Like many who first got into anime in the late '80s or early '90s, the Streamline Pictures dub of Akira was my gateway title. After that though, several years passed where I drifted along as only a casual anime fan, since not much was available to someone who didn't have the college club connections needed to get early fansubs. Besides, nothing really captured my fancy to anywhere near the degree of Akira. (The downside of having one of the most spectacularly animated anime movies as your gateway title is that it sets an impossibly high bar.) That changed for me in the mid-90s when a slough of bold newer titles started hitting the convention viewing room scene all around the same time. While several of those titles are probably collectively responsible for making me a serious anime fan (the Ghost in the Shell movie, Tenchi Muyo!, and the fansubbed version of Bastard!! – complete with all of the original heavy metal references), the one that most captured my attention was the Ninja Scroll movie.

If you've seen the movie, then it's probably easy to understand the appeal that someone raised on violent '80s action spectacles like Die Hard and Aliens could find in this hyperviolent, heavy-sexualized tale about battles between super-powered monks, ninja, and ronin. I first came across it in a convention viewing room's schedule listing and was intrigued by its description, along with the fact that it had been relegated to a 1 a.m. viewing slot, so I stayed up to check it out. I was hooked from the early scene where one ninja literally had his arms torn off by the big, stony-bodied Demon of Kimon, who then proceeded to drink his victim's blood as it gushed out of the ruin where the ninja's arm used to be attached. I had certainly never seen anything like that before, not even in my revered Akira! I was glued to the seat for the rest of it and loved how liberally it mixed in nudity, something which even my favorite R-rated action movies usually didn't do much. The distinctive visual style and throbbing, hard-hitting musical score also made an impression. I ended up seeing the movie a handful of times over the next few years and snapped up the 10th Anniversary Edition DVD release when it came out later.

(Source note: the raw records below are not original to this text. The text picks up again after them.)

Phosphatidylcholine/Phosphatidylethanolamine Biosynthesis PC(15:0/22:0) | PE(15:0/22:0) (SMP0100310, PW101338)

Organism: Drosophila melanogaster
Category: Metabolite Pathway / Metabolic

Summary
Phosphatidylcholines (PC) are a class of phospholipids that incorporate a phosphocholine headgroup into a diacylglycerol backbone. They are the most abundant phospholipid in eukaryotic cell membranes and has both structural and signalling roles. In eukaryotes, there exist two phosphatidylcholine biosynthesis pathways: the Kennedy pathway and the methylation pathway. The Kennedy pathway begins with the direct phosphorylation of free choline into phosphocholine followed by conversion into CDP-choline and subsequently phosphatidylcholine. It is the major synthesis route in animals. In the visualization, all enzymes that are dark green in colour are membrane-localized. The first reaction of the Kennedy pathway involves the cytosol-localized enzyme choline/ethanolamine kinase catalyzing the conversion of choline into phosphocholine. Second, choline-phosphate cytidylyltransferase, localized to the endoplasmic reticulum membrane, catalyzes the conversion of phosphocholine to CDP-choline. Last, choline/ethanolaminephosphotransferase catalyzes phosphatidylcholine biosynthesis from CDP-choline. A parallel Kennedy pathway forms phosphatidylethanolamine from ethanolamine. Phosphatidylethanolamines (PE) are a class of phospholipids that incorporate a phosphoric acid headgroup into a diacylglycerol backbone. They are the second most abundant phospholipid in eukaryotic cell membranes, and contrary to phosphatidylcholine, they are concentrated with phosphatidylserine in the cell membrane's inner leaflet. Phosphatidylethanolamine is also synthesized from phosphatidylserine at the mitochondrial inner membrane by phosphatidylserine decarboxylase. Phosphatidylserine, itself, is synthesized using a base-exchange reaction with phosphatidylcholine. This reaction is catalyzed by phosphatidylserine synthase which is located in the endoplasmic reticulum membrane.

Proteins
CG4825, isoform A (Pss, Q9VPD3); Ethanolamine kinase (eas, P54352); CG2201, isoform E (CG2201, Q2PDP3); Phosphatidylserine decarboxylase proenzyme, mitochondrial (Pisd, Q9VCE0); CTP:phosphocholine cytidylyltransferase 1, isoform A (Pcyt1, Q7K4C7); Phosphoethanolamine cytidylyltransferase, isoform D (Pect, Q86PD6); Bb in a boxcar, isoform B (bbc, A1Z9E0)

Metabolites
Adenosine diphosphate; Adenosine triphosphate; CDP-Choline; CDP-Ethanolamine; Carbon dioxide; Choline; Cytidine monophosphate; Cytidine triphosphate; DG(15:0/22:0/0:0); Ethanolamine; Hydrogen Ion; L-Serine; O-Phosphoethanolamine; PC(15:0/22:0); PE(15:0/22:0); PS(15:0/22:0); Phosphorylcholine; Pyrophosphate

Steps
1. Ethanolamine + Adenosine triphosphate => Adenosine diphosphate + Hydrogen Ion + O-Phosphoethanolamine; catalyst: Ethanolamine kinase (eas)
2. Cytidine triphosphate + O-Phosphoethanolamine => CDP-Ethanolamine + Pyrophosphate; catalyst: Phosphoethanolamine cytidylyltransferase, isoform D (Pect); EC 2.7.7.14
3. DG(15:0/22:0/0:0) + CDP-Ethanolamine => Cytidine monophosphate + PE(15:0/22:0); catalyst: Bb in a boxcar, isoform B (bbc)
4. Transport: PE(15:0/22:0) [Endoplasmic Reticulum Membrane] => PE(15:0/22:0) [Mitochondrial Inner Membrane]
5. Transport: PS(15:0/22:0) [Endoplasmic Reticulum Membrane] => PS(15:0/22:0) [Mitochondrial Inner Membrane]
6. PS(15:0/22:0) => Carbon dioxide + PE(15:0/22:0); catalyst: Phosphatidylserine decarboxylase proenzyme, mitochondrial (Pisd)
7. Choline + Adenosine triphosphate => Adenosine diphosphate + Phosphorylcholine; catalyst: CG2201, isoform E (CG2201)
8. Cytidine triphosphate + Phosphorylcholine => CDP-Choline + Pyrophosphate; catalyst: CTP:phosphocholine cytidylyltransferase 1, isoform A (Pcyt1); EC 2.7.7.15
9. DG(15:0/22:0/0:0) + CDP-Choline => Cytidine monophosphate + PC(15:0/22:0) + Hydrogen Ion; catalyst: Bb in a boxcar, isoform B (bbc)
10. PC(15:0/22:0) + L-Serine => Choline + PS(15:0/22:0); catalyst: CG4825, isoform A (Pss); EC 2.7.8.-

References
PMID 21676256, PMID 10731132, PMID 12537568, PMID 12537572, PMID 7923374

The movie has not been a regular rewatch for me over the past decade or so, primarily because my interest in hyperviolent fare has waned over time. However, I did jump at the chance to revisit and review it when it made its debut on Blu-Ray late in November 2012. (The full review can be read here.) This time around, I was much more critical of the storytelling, which is rather thin and doesn't spend much time on character development, two factors I didn't care as much about back in the mid-'90s. Still, it's lost little to nothing in its status as a stylish-looking, standard-setting graphic action thriller. Few titles have come along over the past two decades that rival its success in that regard, and I still occasionally find myself asking the question, “okay it's graphic, but is it on a level with Ninja Scroll?” More than anything else, that's probably the best testament to its lasting impact on me.

Rebecca Silverman

Technically speaking, I fell in love with my first anime series, The Mysterious Cities of Gold, when I was seven years old and Nickelodeon aired it at the ungodly hour of 4:30 am. Of course, this being the 1980s, there was no way for me to know it was anime, so I didn't figure that out until the advent of the Internet. By that point, Sailor Moon had aired on American television, so I knew what I was looking for in a VHS fansub: strong girl characters, magic, and some kind of interesting mythology, because I never forgot how fascinated I was by the Incan legends in MCoG. You can probably guess by now that what I found was a magical girl show, and the one that solidified my love of the genre: Wedding Peach.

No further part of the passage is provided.